- **Exercise goal**: The full listing should be set down again without a single alteration.

Collected material START

Phospholipid metabolism in Corythaixoides concolor

Class: Lipid metabolism. Proteins placed by automatic annotation (unreviewed entries).

Other members. Genes: Plpp5 (CORCON_R04461, A0A7L0F0T9), Lpcat1 (CORCON_R14469, A0A7L0FFY4), Plpp4 (CORCON_R06804, A0A7L0FJE4), Plpp1 (CORCON_R01237, A0A7L0FR00)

Collected material END

- **Written answer**:
Phospholipid metabolism in Corythaixoides concolor

Class: Lipid metabolism. Proteins placed by automatic annotation (unreviewed entries).

Other members. Genes: Plpp5 (CORCON_R04461, A0A7L0F0T9), Lpcat1 (CORCON_R14469, A0A7L0FFY4), Plpp4 (CORCON_R06804, A0A7L0FJE4), Plpp1 (CORCON_R01237, A0A7L0FR00)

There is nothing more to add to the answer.